* [EXERCISE OBJECTIVE]: In the entries that follow, find every line containing "tubbatahanensis" and copy it.

* [SUPPLIED DATA]:
# Monobactam biosynthesis - Streptomyces tubbatahanensis
KEGG pathway stub00261
Organism: Streptomyces tubbatahanensis (Prokaryotes > Bacteria > Actinomycetota > Streptomyces)
Class: Metabolism > Biosynthesis of other secondary metabolites

Monobactams are beta-lactam antibiotics containing a monocyclic beta-lactam nucleus, which is structurally different from penicillin and cephalosporin core structures with another fused ring. This diagram shows biosynthesis of nocardicin A, a naturally occurring monobactam, via the pentapeptide formed by condensation of L-4-hydroxyphenylglycine (L-pHPG), L-arginine and L-serine. Other naturally occurring monobactams are also shown but the biosynthetic pathway is not yet fully characterized. Sulfazecin and other 3-aminomonobactamic acid derivatives are derived from serine or threonine, and tabtoxinine-beta-lactam is a phytotoxin. Aztreonam, a synthetic monobactam originally isolated as SQ 26,180 from Chromobacterium violaceum, is the first clinically used monobactam.

Reactions
* L-4-Hydroxyphenylglycine + L-Arginine + L-Serine => Nocardicin G. 5 ATP + 3 L-4-Hydroxyphenylglycine + L-Arginine + L-Serine + H2O <=> 5 AMP + 5 Diphosphate + Nocardicin G + L-4-Hydroxyphenylglycyl-L-arginine (R10880). Catalysed by MbtH protein: MMF93_32820, MMF93_00205.
* L-Aspartate => 4-Phospho-L-aspartate. ATP + L-Aspartate <=> ADP + 4-Phospho-L-aspartate (R00480, EC 2.7.2.4). Catalysed by aspartate kinase: MMF93_17920.
* Sulfate => Adenylyl sulfate. ATP + Sulfate <=> Diphosphate + Adenylyl sulfate (R00529, EC 2.7.7.4). Catalysed by sulfate adenylyltransferase subunit 1: MMF93_26345; sulfate adenylyltransferase subunit 2: cysD (MMF93_26350).
* Pyruvate + L-Aspartate 4-semialdehyde => (2S,4S)-4-Hydroxy-2,3,4,5-tetrahydrodipicolinate. L-Aspartate 4-semialdehyde + Pyruvate <=> (2S,4S)-4-Hydroxy-2,3,4,5-tetrahydrodipicolinate + H2O (R10147, EC 4.3.3.7). Catalysed by 4-hydroxy-tetrahydrodipicolinate synthase: dapA (MMF93_24940), MMF93_29460, MMF93_02270, MMF93_20540.
* (2S,4S)-4-Hydroxy-2,3,4,5-tetrahydrodipicolinate => 2,3,4,5-Tetrahydrodipicolinate. 2,3,4,5-Tetrahydrodipicolinate + NAD+ + H2O <=> (2S,4S)-4-Hydroxy-2,3,4,5-tetrahydrodipicolinate + NADH + H+ (R04198, EC 1.17.1.8). Catalysed by 4-hydroxy-tetrahydrodipicolinate reductase: dapB (MMF93_24915).
* (2S,4S)-4-Hydroxy-2,3,4,5-tetrahydrodipicolinate => 2,3,4,5-Tetrahydrodipicolinate. 2,3,4,5-Tetrahydrodipicolinate + NADP+ + H2O <=> (2S,4S)-4-Hydroxy-2,3,4,5-tetrahydrodipicolinate + NADPH + H+ (R04199, EC 1.17.1.8). Catalysed by 4-hydroxy-tetrahydrodipicolinate reductase: dapB.

Other genes on the map
* MMF93_06735: aspartate-semialdehyde dehydrogenase [K00133; EC 1.2.1.11]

* [ANSWER SECTION]:
# Monobactam biosynthesis - Streptomyces tubbatahanensis
Organism: Streptomyces tubbatahanensis (Prokaryotes > Bacteria > Actinomycetota > Streptomyces)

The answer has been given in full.